E’ stato un anno particolare ma anche molto intenso in cui in fondo sono io che mi sono fatta guidare dagli studenti. Ho navigato a vista senza badare troppo ai contenuti ma lasciando che le loro esigenze, le loro curiosità, le loro richieste fossero il vento che muoveva la nostra piccola grande nave di cui abbiamo condiviso il timone. La realtà esterna ci metteva a dura prova e così abbiamo tentato insieme di trasformarla in un’occasione per cercare, per capire, per crescere. Se si parlava della guerra o di come si arriva a concepire la sua “normalità” allora leggevamo il Manifesto futurista di Marinetti (<<Altro che parole in libertà prof! Questo è delirio in libertà!>>); se veniva sospesa l’assemblea sulla sessualità magari partivamo da La Lupa di Verga ( un altro bel personaggio che nonostante il contesto se ne fregava altamente dei pregiudizi del paesello!) e finivamo con Il Gelsomino notturno di Pascoli ( <<Prof ma sto’ Pascoli qualche problema con il sesso ce l’ha!>>)

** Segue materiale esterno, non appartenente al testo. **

One subsystem of 1496.16375.PATRIC.KEGGprot.bhi (csbl/cdifficile_diet_interactions), a genome-scale metabolic model of an organism or community that the file does not name: 8 reactions and 9 genes.
The model file names no subsystems; reactions are grouped by the subsystem or pathway that their identifiers have in BiGG, VMH, KEGG or MetaCyc.

1. S-adenosylmethioninamine:cadaverine 3-aminopropyltransferase, EC 2.5.1.16
   Cadaverine + S-Adenosylmethioninamine ⇌ Aminopropylcadaverine + H+ + 5-Methylthioadenosine  (cytosol)
   Genes: cdf:CD630_08900

2. (5-Glutamyl)-peptide:amino-acid 5-glutamyltransferase, EC 2.3.2.2
   R-S-Glutathione + H2O ⇌ R-S-Cysteinylglycine + L-Glutamate  (cytosol)
   Genes: hpaz:K756_11830 or cdf:CD630_15340

3. Glutathione Gamma-Glutamylaminopeptidase, EC 2.3.2.2, 3.4.19.13
   H2O + GSH ⇌ L-Glutamate + Cys-Gly  (cytosol)
   Genes: hpaz:K756_11830 or cdf:CD630_15340

4. L-cysteinylglycine dipeptidase, EC 3.4.11.1, 3.4.11.2, 3.4.11.23
   Cys-Gly + H2O ⇌ L-Cysteine + Glycine  (cytosol)
   Genes: cdf:CD630_07080 or cdc:CD196_1162 or fla:SY85_08705 or ise:JBKA6_1364

5. Cytosol Aminopeptidase, EC 3.4.11.1, 3.4.11.2, 3.4.11.23
   R-S-Cysteinylglycine + H2O ⇌ R-S-Alanine + Glycine  (cytosol)
   Genes: cdf:CD630_07080 or cdc:CD196_1162 or fla:SY85_08705 or ise:JBKA6_1364

6. Glutathione:L-Amino-Acid 5-Glutamyltransferase, EC 2.3.2.2
   L-Amino acid + GSH ⇌ (5-L-Glutamyl)-L-amino acid + Cys-Gly  (cytosol)
   Genes: hpaz:K756_11830 or cdf:CD630_15340

7. Glutathione Reductase (Nadph), EC 1.6.4.2, 1.8.1.7
   Oxidized glutathione + NADPH + H+ ⇌ 2 GSH + NADP  (cytosol)
   Genes: llm:llmg_2331

8. GLUTATHIONE PEROXIDASE 6, EC 1.11.1.9
   H2O2 + 2 GSH → 2 H2O + Oxidized glutathione  (cytosol)
   Genes: hyh:D3Y59_01250

Subsystem: Glutathione metabolism
Reaction sequence 2
1) Palmitoyl-CoA => trans-Hexadec-2-enoyl-CoA. Palmitoyl-CoA + FAD <=> trans-Hexadec-2-enoyl-CoA + FADH2 (R01279, EC 1.3.99.-). Catalysed by acyl-CoA dehydrogenase: fadE (OSH18_08380).
2) trans-Hexadec-2-enoyl-CoA <=> (S)-3-Hydroxyhexadecanoyl-CoA. (S)-3-Hydroxyhexadecanoyl-CoA <=> trans-Hexadec-2-enoyl-CoA + H2O (R04738, EC 4.2.1.17). Catalysed by 3-hydroxyacyl-CoA dehydrogenase / enoyl-CoA hydratase / 3-hydroxybutyryl-CoA epimerase: fadJ (OSH18_19635); 3-hydroxyacyl-CoA dehydrogenase / enoyl-CoA hydratase / 3-hydroxybutyryl-CoA epimerase / enoyl-CoA isomerase: fadB (OSH18_12400).
3) (S)-3-Hydroxyhexadecanoyl-CoA <=> 3-Oxopalmitoyl-CoA. (S)-3-Hydroxyhexadecanoyl-CoA + NAD+ <=> 3-Oxopalmitoyl-CoA + NADH + H+ (R04737, EC 1.1.1.35). Catalysed by 3-hydroxyacyl-CoA dehydrogenase / enoyl-CoA hydratase / 3-hydroxybutyryl-CoA epimerase: fadJ; 3-hydroxyacyl-CoA dehydrogenase / enoyl-CoA hydratase / 3-hydroxybutyryl-CoA epimerase / enoyl-CoA isomerase: fadB.
4) 3-Oxopalmitoyl-CoA <=> Tetradecanoyl-CoA + Acetyl-CoA. Tetradecanoyl-CoA + Acetyl-CoA <=> CoA + 3-Oxopalmitoyl-CoA (R03991, EC 2.3.1.16). Catalysed by acetyl-CoA acyltransferase: fadA (OSH18_12405), fadI (OSH18_19630).
5) Tetradecanoyl-CoA => trans-Tetradec-2-enoyl-CoA. Tetradecanoyl-CoA + FAD <=> trans-Tetradec-2-enoyl-CoA + FADH2 (R03990, EC 1.3.99.-). Catalysed by acyl-CoA dehydrogenase: fadE.
6) trans-Tetradec-2-enoyl-CoA <=> (S)-3-Hydroxytetradecanoyl-CoA. (S)-3-Hydroxytetradecanoyl-CoA <=> trans-Tetradec-2-enoyl-CoA + H2O (R04740, EC 4.2.1.17). Catalysed by 3-hydroxyacyl-CoA dehydrogenase / enoyl-CoA hydratase / 3-hydroxybutyryl-CoA epimerase: fadJ; 3-hydroxyacyl-CoA dehydrogenase / enoyl-CoA hydratase / 3-hydroxybutyryl-CoA epimerase / enoyl-CoA isomerase: fadB.
7) (S)-3-Hydroxytetradecanoyl-CoA <=> 3-Oxotetradecanoyl-CoA. (S)-3-Hydroxytetradecanoyl-CoA + NAD+ <=> 3-Oxotetradecanoyl-CoA + NADH (R04739, EC 1.1.1.35). Catalysed by 3-hydroxyacyl-CoA dehydrogenase / enoyl-CoA hydratase / 3-hydroxybutyryl-CoA epimerase: fadJ; 3-hydroxyacyl-CoA dehydrogenase / enoyl-CoA hydratase / 3-hydroxybutyryl-CoA epimerase / enoyl-CoA isomerase: fadB.
8) 3-Oxotetradecanoyl-CoA <=> Lauroyl-CoA + Acetyl-CoA. Lauroyl-CoA + Acetyl-CoA <=> CoA + 3-Oxotetradecanoyl-CoA (R03858, EC 2.3.1.16). Catalysed by acetyl-CoA acyltransferase: fadA, fadI.
9) Lauroyl-CoA => 2-trans-Dodecenoyl-CoA. Lauroyl-CoA + FAD <=> 2-trans-Dodecenoyl-CoA + FADH2 (R03857, EC 1.3.99.-). Catalysed by acyl-CoA dehydrogenase: fadE.
10) 2-trans-Dodecenoyl-CoA <=> (S)-3-Hydroxydodecanoyl-CoA. (S)-3-Hydroxydodecanoyl-CoA <=> 2-trans-Dodecenoyl-CoA + H2O (R04170, EC 4.2.1.17). Catalysed by 3-hydroxyacyl-CoA dehydrogenase / enoyl-CoA hydratase / 3-hydroxybutyryl-CoA epimerase: fadJ; 3-hydroxyacyl-CoA dehydrogenase / enoyl-CoA hydratase / 3-hydroxybutyryl-CoA epimerase / enoyl-CoA isomerase: fadB.
11) (S)-3-Hydroxydodecanoyl-CoA <=> 3-Oxododecanoyl-CoA. (S)-3-Hydroxydodecanoyl-CoA + NAD+ <=> 3-Oxododecanoyl-CoA + NADH + H+ (R04741, EC 1.1.1.35). Catalysed by 3-hydroxyacyl-CoA dehydrogenase / enoyl-CoA hydratase / 3-hydroxybutyryl-CoA epimerase: fadJ; 3-hydroxyacyl-CoA dehydrogenase / enoyl-CoA hydratase / 3-hydroxybutyryl-CoA epimerase / enoyl-CoA isomerase: fadB.
12) 3-Oxododecanoyl-CoA <=> Decanoyl-CoA + Acetyl-CoA. Decanoyl-CoA + Acetyl-CoA <=> CoA + 3-Oxododecanoyl-CoA (R04742, EC 2.3.1.16). Catalysed by acetyl-CoA acyltransferase: fadA, fadI.
13) Decanoyl-CoA => trans-Dec-2-enoyl-CoA. Decanoyl-CoA + FAD <=> trans-Dec-2-enoyl-CoA + FADH2 (R04754, EC 1.3.99.-). Catalysed by acyl-CoA dehydrogenase: fadE.
14) trans-Dec-2-enoyl-CoA <=> (S)-Hydroxydecanoyl-CoA. (S)-Hydroxydecanoyl-CoA <=> trans-Dec-2-enoyl-CoA + H2O (R04744, EC 4.2.1.17). Catalysed by 3-hydroxyacyl-CoA dehydrogenase / enoyl-CoA hydratase / 3-hydroxybutyryl-CoA epimerase: fadJ; 3-hydroxyacyl-CoA dehydrogenase / enoyl-CoA hydratase / 3-hydroxybutyryl-CoA epimerase / enoyl-CoA isomerase: fadB.
15) (S)-Hydroxydecanoyl-CoA <=> 3-Oxodecanoyl-CoA. Reaction R04743. No gene of this genome is placed on this step.
16) 3-Oxodecanoyl-CoA <=> Octanoyl-CoA + Acetyl-CoA. Octanoyl-CoA + Acetyl-CoA <=> CoA + 3-Oxodecanoyl-CoA (R03778, EC 2.3.1.16). Catalysed by acetyl-CoA acyltransferase: fadA, fadI.
17) Octanoyl-CoA => trans-Oct-2-enoyl-CoA. Octanoyl-CoA + FAD <=> trans-Oct-2-enoyl-CoA + FADH2 (R03777, EC 1.3.99.-). Catalysed by acyl-CoA dehydrogenase: fadE.
18) trans-Oct-2-enoyl-CoA <=> (S)-3-Hydroxyoctanoyl-CoA. (S)-3-Hydroxyoctanoyl-CoA <=> trans-Oct-2-enoyl-CoA + H2O (R04746, EC 4.2.1.17). Catalysed by 3-hydroxyacyl-CoA dehydrogenase / enoyl-CoA hydratase / 3-hydroxybutyryl-CoA epimerase: fadJ; 3-hydroxyacyl-CoA dehydrogenase / enoyl-CoA hydratase / 3-hydroxybutyryl-CoA epimerase / enoyl-CoA isomerase: fadB.
19) (S)-3-Hydroxyoctanoyl-CoA <=> 3-Oxooctanoyl-CoA. (S)-3-Hydroxyoctanoyl-CoA + NAD+ <=> 3-Oxooctanoyl-CoA + NADH + H+ (R04745, EC 1.1.1.35). Catalysed by 3-hydroxyacyl-CoA dehydrogenase / enoyl-CoA hydratase / 3-hydroxybutyryl-CoA epimerase: fadJ; 3-hydroxyacyl-CoA dehydrogenase / enoyl-CoA hydratase / 3-hydroxybutyryl-CoA epimerase / enoyl-CoA isomerase: fadB.
20) 3-Oxooctanoyl-CoA <=> Hexanoyl-CoA + Acetyl-CoA. Hexanoyl-CoA + Acetyl-CoA <=> CoA + 3-Oxooctanoyl-CoA (R04747, EC 2.3.1.16). Catalysed by acetyl-CoA acyltransferase: fadA, fadI.
21) Hexanoyl-CoA => trans-Hex-2-enoyl-CoA. Hexanoyl-CoA + FAD <=> trans-Hex-2-enoyl-CoA + FADH2 (R04751, EC 1.3.99.-). Catalysed by acyl-CoA dehydrogenase: fadE.
22) trans-Hex-2-enoyl-CoA <=> (S)-Hydroxyhexanoyl-CoA. (S)-Hydroxyhexanoyl-CoA <=> trans-Hex-2-enoyl-CoA + H2O (R04749, EC 4.2.1.17). Catalysed by 3-hydroxyacyl-CoA dehydrogenase / enoyl-CoA hydratase / 3-hydroxybutyryl-CoA epimerase: fadJ; 3-hydroxyacyl-CoA dehydrogenase / enoyl-CoA hydratase / 3-hydroxybutyryl-CoA epimerase / enoyl-CoA isomerase: fadB.
23) (S)-Hydroxyhexanoyl-CoA <=> 3-Oxohexanoyl-CoA. (S)-Hydroxyhexanoyl-CoA + NAD+ <=> 3-Oxohexanoyl-CoA + NADH + H+ (R04748, EC 1.1.1.35). Catalysed by 3-hydroxyacyl-CoA dehydrogenase / enoyl-CoA hydratase / 3-hydroxybutyryl-CoA epimerase: fadJ; 3-hydroxyacyl-CoA dehydrogenase / enoyl-CoA hydratase / 3-hydroxybutyryl-CoA epimerase / enoyl-CoA isomerase: fadB.
24) 3-Oxohexanoyl-CoA <=> Butanoyl-CoA + Acetyl-CoA. Acetyl-CoA + Butanoyl-CoA <=> CoA + 3-Oxohexanoyl-CoA (R01177, EC 2.3.1.16, 2.3.1.9). Catalysed by acetyl-CoA C-acetyltransferase: OSH18_17525, atoB (OSH18_20170); acetyl-CoA acyltransferase: fadA, fadI.
25) Butanoyl-CoA <=> Crotonoyl-CoA. Butanoyl-CoA + FAD <=> FADH2 + Crotonoyl-CoA (R01175, EC 1.3.99.-). Catalysed by acyl-CoA dehydrogenase: fadE.
26) Crotonoyl-CoA <=> (S)-3-Hydroxybutanoyl-CoA. (S)-3-Hydroxybutanoyl-CoA <=> Crotonoyl-CoA + H2O (R03026, EC 4.2.1.17). Catalysed by 3-hydroxyacyl-CoA dehydrogenase / enoyl-CoA hydratase / 3-hydroxybutyryl-CoA epimerase: fadJ; 3-hydroxyacyl-CoA dehydrogenase / enoyl-CoA hydratase / 3-hydroxybutyryl-CoA epimerase / enoyl-CoA isomerase: fadB.
27) (S)-3-Hydroxybutanoyl-CoA <=> Acetoacetyl-CoA. (S)-3-Hydroxybutanoyl-CoA + NAD+ <=> Acetoacetyl-CoA + NADH + H+ (R01975, EC 1.1.1.35). Catalysed by 3-hydroxyacyl-CoA dehydrogenase / enoyl-CoA hydratase / 3-hydroxybutyryl-CoA epimerase: fadJ; 3-hydroxyacyl-CoA dehydrogenase / enoyl-CoA hydratase / 3-hydroxybutyryl-CoA epimerase / enoyl-CoA isomerase: fadB.
28) Acetoacetyl-CoA <=> Acetyl-CoA. 2 Acetyl-CoA <=> CoA + Acetoacetyl-CoA (R00238, EC 2.3.1.16, 2.3.1.9). Catalysed by acetyl-CoA C-acetyltransferase: OSH18_17525, atoB; acetyl-CoA acyltransferase: fadA, fadI.

Reaction sequence 3
1) Acetyl-CoA => Malonyl-CoA. ATP + Acetyl-CoA + HCO3- <=> ADP + Orthophosphate + Malonyl-CoA (R00742, EC 6.4.1.2). Catalysed by acetyl-CoA carboxylase, biotin carboxylase subunit: accC (OSH18_10395); acetyl-CoA carboxylase carboxyl transferase subunit alpha: accA (OSH18_08690); acetyl-CoA carboxylase carboxyl transferase subunit beta: accD (OSH18_19755); acetyl-CoA carboxylase biotin carboxyl carrier protein: accB (OSH18_10390).
2) Malonyl-CoA => Malonyl-[acyl-carrier protein]. Malonyl-CoA + Acyl-carrier protein <=> CoA + Malonyl-[acyl-carrier protein] (R01626, EC 2.3.1.39). Catalysed by [acyl-carrier-protein] S-malonyltransferase: fabD (OSH18_04330).
3) From the substrate of step 1: Acetyl-CoA => Acetyl-[acyl-carrier protein]. Reaction R01624. No gene of this genome is placed on this step.
4) Acetyl-[acyl-carrier protein] + Malonyl-[acyl-carrier protein] => Acetoacetyl-[acp]. Reaction R04355 (fabB, fabF), as in step 1 of reaction sequence 1.
* Alternative to steps 3-4: Acetyl-CoA + Malonyl-[acyl-carrier protein] => Acetoacetyl-[acp]. Acetyl-CoA + Malonyl-[acyl-carrier protein] <=> Acetoacetyl-[acp] + CoA + CO2 (R10707, EC 2.3.1.180). Catalysed by 3-oxoacyl-[acyl-carrier-protein] synthase III: fabH (OSH18_04335).

Further reactions
* Hexadecanoic acid => Palmitoyl-CoA. ATP + Hexadecanoic acid + CoA <=> AMP + Palmitoyl-CoA + Diphosphate (R01280, EC 6.2.1.3). Catalysed by long-chain-fatty-acid---CoA ligase: fadD (OSH18_03715).
* Hexadecanoyl-[acp] => 3-Oxostearoyl-[acp]. Hexadecanoyl-[acp] + Malonyl-[acyl-carrier protein] <=> 3-Oxostearoyl-[acp] + Acyl-carrier protein + CO2 (R07762, EC 2.3.1.179, 2.3.1.41). Catalysed by 3-oxoacyl-[acyl-carrier-protein] synthase I: fabB; 3-oxoacyl-[acyl-carrier-protein] synthase II: fabF.
* 3-Oxostearoyl-[acp] => (3R)-3-Hydroxyoctadecanoyl-[acyl-carrier protein]. 3-Oxostearoyl-[acp] + NADPH + H+ <=> (3R)-3-Hydroxyoctadecanoyl-[acyl-carrier protein] + NADP+ (R07763, EC 1.1.1.100). Catalysed by 3-oxoacyl-[acyl-carrier protein] reductase: fabG.
* (3R)-3-Hydroxyoctadecanoyl-[acyl-carrier protein] => (2E)-Octadecenoyl-[acp]. (3R)-3-Hydroxyoctadecanoyl-[acyl-carrier protein] <=> (2E)-Octadecenoyl-[acp] + H2O (R07764, EC 2.3.1.-, 4.2.1.-). Catalysed by 3-hydroxyacyl-[acyl-carrier-protein] dehydratase: fabZ.
* (2E)-Octadecenoyl-[acp] => Octadecanoyl-[acyl-carrier protein]. (2E)-Octadecenoyl-[acp] + NADH + H+ <=> Octadecanoyl-[acyl-carrier protein] + NAD+ (R07765, EC 1.3.1.9). Catalysed by enoyl-[acyl-carrier protein] reductase I: fabI.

Insomma ho provato ad esserci con loro, ad uscire dal “ruolo” (che poi in realtà mi sta sempre un po’ stretto) e non l’ho fatto con una scelta ragionata ma perché loro mi ci hanno portato. <<Di cosa parliamo oggi prof? Dove andiamo?>> e mi guardavano con quell’aria un pò divertita e un pò disperata che mi costringeva però a lasciare di nuovo gli ormeggi , quelli rassicuranti della lezioncina e dei contenuti solidi, per avventurarmi in acque talvolta tempestose anche se molto divertenti. Forse è questa la cosa che mi piace di più. Questi ragazzi mi hanno fatto un regalo, un bellissimo regalo, perché di fronte ad una comunicazione esterna che costruiva giorno dopo giorno un banale ritorno alla “normalità” come se nulla fosse accaduto, che ci invitava e ci invita ad inghiottire eventi, storie, vissuti come macchine tritatutto, che ci negava il diritto di “sentire”, di essere tristi, angosciati o arrabbiati , loro mi hanno insegnato a condividere uno spazio “altro”, a pretenderlo , a difenderlo come un’occasione, perché in un modo o nell’altro dovevamo nuotarci dentro. Abbiamo scritto, abbiamo riso, abbiamo “ litigato” con passione, abbiamo cercato immagini e parole che ci corrispondessero, abbiamo costruito un modo nuovo di stare a scuola. Non so se mentre eravamo tra le onde ce ne siamo resi conto ma ora che ci troviamo alle ultime battute il senso di quest’ anno mi appare chiarissimo ed è una bella sensazione. Tra pochi giorni finiranno il Liceo e io li vedrò allontanarsi verso altri oceani, ci dovremo giustamente separare ma non sono triste, perché mi porto addosso la bellezza dei loro regali e la consapevolezza profonda che il mio è un mestiere meraviglioso.
Sara Lazzaro
Il più bel mestiere del mondo, appunto, che richiede la ” maestria”, la capacità artigianale di adattare i “pezzi” al singolo oggetto, misurando, aggiustando, modificando ..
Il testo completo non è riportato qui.